MR‘s comment/question: Software 2006 had a panel: Open Source: money machine or money pit? 

Larry: Open Source is a young model, there can not be a lot of profitable companies yet,  Red Hat beng an outstanding example.  On $10M in R&D Salesforce.com spends 100M in Sales & Marketing..  It’s cheaper to create software then sell it > Open Source helps eliminating the huge sales costs.

Jason concurs,  sales is 80% of cost.  Enterprise Software companies don’t make a lot of profit on software sales, their profit comes from maintenance.  Smart Open Source companies jump out of this expensive sales cycle and focus on support only.  They will increase botttom line while reducing top line.

Larry:  There is also a culture change: people did not understand software, they had to be educated and had to pay for that education.  Now everyone is computerized, carries a PDA, cellphone ..etc.  This means the  education need is reduced, good opportunity for Open Source’s pull model.

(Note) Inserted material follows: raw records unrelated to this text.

microRNA set: RNA polymerase I activity (GO:0001054)
Species: Homo sapiens
Database: miEAA, GO Annotations indirect mature

microRNAs (302):
hsa-miR-1262, hsa-miR-5197-5p, hsa-miR-6867-5p, hsa-miR-6797-5p, hsa-miR-3158-5p, hsa-miR-940, hsa-miR-6511a-5p, hsa-miR-6133, hsa-miR-6893-5p, hsa-miR-4695-5p, hsa-miR-4519, hsa-miR-4506, hsa-miR-373-5p, hsa-miR-6810-5p, hsa-miR-6750-3p, hsa-miR-548au-5p, hsa-miR-194-5p, hsa-miR-548d-5p, hsa-miR-6769b-5p, hsa-miR-548i, hsa-miR-548bb-5p, hsa-miR-519b-3p, hsa-miR-374a-3p, hsa-miR-541-3p, hsa-miR-8063,
hsa-miR-4701-3p, hsa-miR-3657, hsa-miR-548ap-5p, hsa-miR-4505, hsa-miR-7704, hsa-miR-513b-3p, hsa-miR-4756-5p, hsa-miR-6840-3p, hsa-miR-676-3p, hsa-miR-1-3p, hsa-miR-1296-5p, hsa-miR-548ae-5p, hsa-miR-8062, hsa-miR-106b-5p, hsa-miR-4269, hsa-miR-3914, hsa-miR-4645-5p, hsa-miR-216a-5p, hsa-miR-9-5p, hsa-miR-7106-5p, hsa-miR-1972, hsa-miR-486-3p, hsa-miR-4266, hsa-miR-548w, hsa-miR-130b-3p,
hsa-miR-6130, hsa-miR-6165, hsa-miR-6838-5p, hsa-miR-548h-5p, hsa-miR-508-5p, hsa-miR-3929, hsa-miR-30c-1-3p, hsa-miR-500a-5p, hsa-miR-203a-3p, hsa-miR-149-5p, hsa-miR-6783-3p, hsa-miR-939-3p, hsa-miR-3670, hsa-miR-1911-3p, hsa-miR-3665, hsa-miR-4279, hsa-miR-6808-5p, hsa-miR-4722-3p, hsa-miR-96-5p, hsa-miR-20b-5p, hsa-miR-6750-5p, hsa-miR-365b-3p, hsa-miR-23a-5p, hsa-miR-371a-5p, hsa-miR-3926,
hsa-miR-296-5p, hsa-miR-1228-3p, hsa-miR-6769a-5p, hsa-miR-4768-3p, hsa-miR-378a-5p, hsa-miR-15b-5p, hsa-miR-548ak, hsa-miR-1236-3p, hsa-miR-410-3p, hsa-miR-2682-5p, hsa-miR-1343-3p, hsa-miR-744-5p, hsa-miR-548aq-5p, hsa-miR-92a-3p, hsa-miR-6715b-5p, hsa-miR-4456, hsa-miR-569, hsa-miR-23b-5p, hsa-miR-6132, hsa-miR-550a-3p, hsa-miR-6746-5p, hsa-miR-2355-3p, hsa-miR-6727-3p, hsa-miR-4753-5p, hsa-miR-766-5p,
hsa-miR-4739, hsa-miR-4698, hsa-let-7b-5p, hsa-miR-20a-5p, hsa-miR-1910-3p, hsa-miR-7160-5p, hsa-miR-186-3p, hsa-miR-4755-3p, hsa-miR-6806-5p, hsa-miR-6751-5p, hsa-miR-4485-5p, hsa-miR-134-5p, hsa-miR-1909-3p, hsa-miR-548c-5p, hsa-miR-4302, hsa-miR-3064-3p, hsa-miR-5582-5p, hsa-miR-548ab, hsa-miR-519d-3p, hsa-miR-6749-3p, hsa-miR-6747-3p, hsa-miR-6822-5p, hsa-miR-1976, hsa-miR-15a-5p, hsa-miR-199a-5p,
hsa-miR-6731-5p, hsa-miR-1297, hsa-miR-3652, hsa-miR-454-3p, hsa-miR-106a-5p, hsa-miR-3666, hsa-miR-200c-5p, hsa-miR-6513-3p, hsa-miR-548j-5p, hsa-miR-1264, hsa-miR-381-5p, hsa-miR-219b-3p, hsa-miR-4510, hsa-miR-26b-5p, hsa-miR-3144-5p, hsa-miR-1207-5p, hsa-miR-124-3p, hsa-miR-17-5p, hsa-miR-548ad-5p, hsa-miR-548ay-5p, hsa-miR-4716-5p, hsa-miR-4736, hsa-miR-6499-3p, hsa-miR-6722-3p, hsa-miR-589-3p,
hsa-miR-873-5p, hsa-miR-4764-3p, hsa-miR-302f, hsa-miR-4763-3p, hsa-miR-3663-5p, hsa-miR-218-5p, hsa-miR-4663, hsa-miR-7110-5p, hsa-miR-155-5p, hsa-miR-519a-3p, hsa-miR-99a-3p, hsa-miR-548am-5p, hsa-miR-449c-5p, hsa-miR-6846-5p, hsa-miR-519c-3p, hsa-miR-186-5p, hsa-miR-4765, hsa-miR-4652-5p, hsa-miR-548ar-5p, hsa-miR-548y, hsa-miR-4777-3p, hsa-miR-4324, hsa-miR-7158-3p, hsa-miR-6842-5p, hsa-miR-26a-5p,
hsa-miR-548at-5p, hsa-miR-6757-5p, hsa-miR-24-3p, hsa-miR-6820-3p, hsa-miR-548s, hsa-miR-6803-5p, hsa-miR-544b, hsa-miR-30c-2-3p, hsa-miR-4478, hsa-miR-1233-5p, hsa-miR-6842-3p, hsa-miR-3191-3p, hsa-miR-6736-5p, hsa-miR-505-5p, hsa-miR-4295, hsa-miR-8085, hsa-miR-4258, hsa-miR-4649-3p, hsa-miR-485-5p, hsa-miR-526b-3p, hsa-miR-374b-5p, hsa-miR-548o-5p, hsa-miR-130a-3p, hsa-miR-1236-5p, hsa-miR-3164,
hsa-miR-6771-5p, hsa-miR-5581-3p, hsa-miR-3118, hsa-miR-548as-5p, hsa-miR-4682, hsa-miR-1205, hsa-miR-587, hsa-miR-10a-5p, hsa-miR-4284, hsa-miR-4430, hsa-miR-6081, hsa-miR-4465, hsa-miR-4676-5p, hsa-miR-6778-5p, hsa-miR-5693, hsa-miR-1468-3p, hsa-miR-654-5p, hsa-miR-616-5p, hsa-miR-4779, hsa-miR-7-5p, hsa-miR-301b-3p, hsa-miR-4722-5p, hsa-miR-199b-5p, hsa-miR-4635, hsa-miR-665,
hsa-miR-132-3p, hsa-miR-371b-5p, hsa-miR-138-5p, hsa-miR-765, hsa-miR-1827, hsa-miR-374a-5p, hsa-miR-4673, hsa-miR-4669, hsa-miR-6742-3p, hsa-miR-548a-5p, hsa-miR-4680-5p, hsa-miR-559, hsa-miR-1237-5p, hsa-miR-203b-3p, hsa-miR-216a-3p, hsa-miR-5011-5p, hsa-miR-548e-5p, hsa-miR-6752-5p, hsa-miR-1249-5p, hsa-miR-548b-5p, hsa-miR-615-3p, hsa-miR-98-5p, hsa-miR-372-5p, hsa-miR-16-5p, hsa-miR-6835-5p,
hsa-miR-3679-3p, hsa-miR-4646-3p, hsa-miR-3176, hsa-miR-6884-5p, hsa-miR-6828-5p, hsa-miR-1200, hsa-miR-2467-3p, hsa-miR-6134, hsa-miR-4766-5p, hsa-miR-5787, hsa-miR-6878-5p, hsa-miR-6895-5p, hsa-miR-320a-3p, hsa-miR-424-5p, hsa-miR-6721-5p, hsa-miR-4251, hsa-miR-1321, hsa-miR-301a-3p, hsa-miR-3678-3p, hsa-miR-342-3p, hsa-miR-4704-3p, hsa-miR-4668-3p, hsa-miR-6836-5p, hsa-miR-6127, hsa-miR-4282,
hsa-miR-212-3p, hsa-miR-501-5p, hsa-miR-575, hsa-miR-6788-5p, hsa-miR-1277-5p, hsa-miR-4488, hsa-miR-339-5p, hsa-miR-548p, hsa-miR-93-5p, hsa-miR-15a-3p, hsa-miR-365a-3p, hsa-miR-4697-5p, hsa-miR-331-3p, hsa-miR-92a-2-5p, hsa-miR-6848-5p, hsa-miR-6852-5p, hsa-miR-34b-5p, hsa-miR-6129, hsa-miR-3681-3p, hsa-miR-423-3p, hsa-miR-3174, hsa-miR-497-5p, hsa-miR-128-3p, hsa-miR-17-3p, hsa-miR-580-3p,
hsa-miR-195-5p, hsa-miR-1257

Question: SAP , MSFT will you be giving away your products free? 

Sanjay: Fuzzy answer on giving away software and promoting distribution. 

Amit: Support, explore Open Source, but not fully embrace.  SAP does not have the distribution channel that MS has. SAP needs to build ecosystem.

Question:  Will MS look into buying SAP?  Tried. Jason: pragmatic approach: it won’t happen, if for no other reason, the fight with the  EU..

Question: What Open Source opp’s exist? 

Mark: Recently made two investments into companies that develop applications for the lamp stack.  Issue: IP ownership, integration.  Sales issue: agree with the Open Source effect on lead generation, but how to close sales?  What happens when you move to markets that people don’t understand?

Question: any Open Source  companies to go public?  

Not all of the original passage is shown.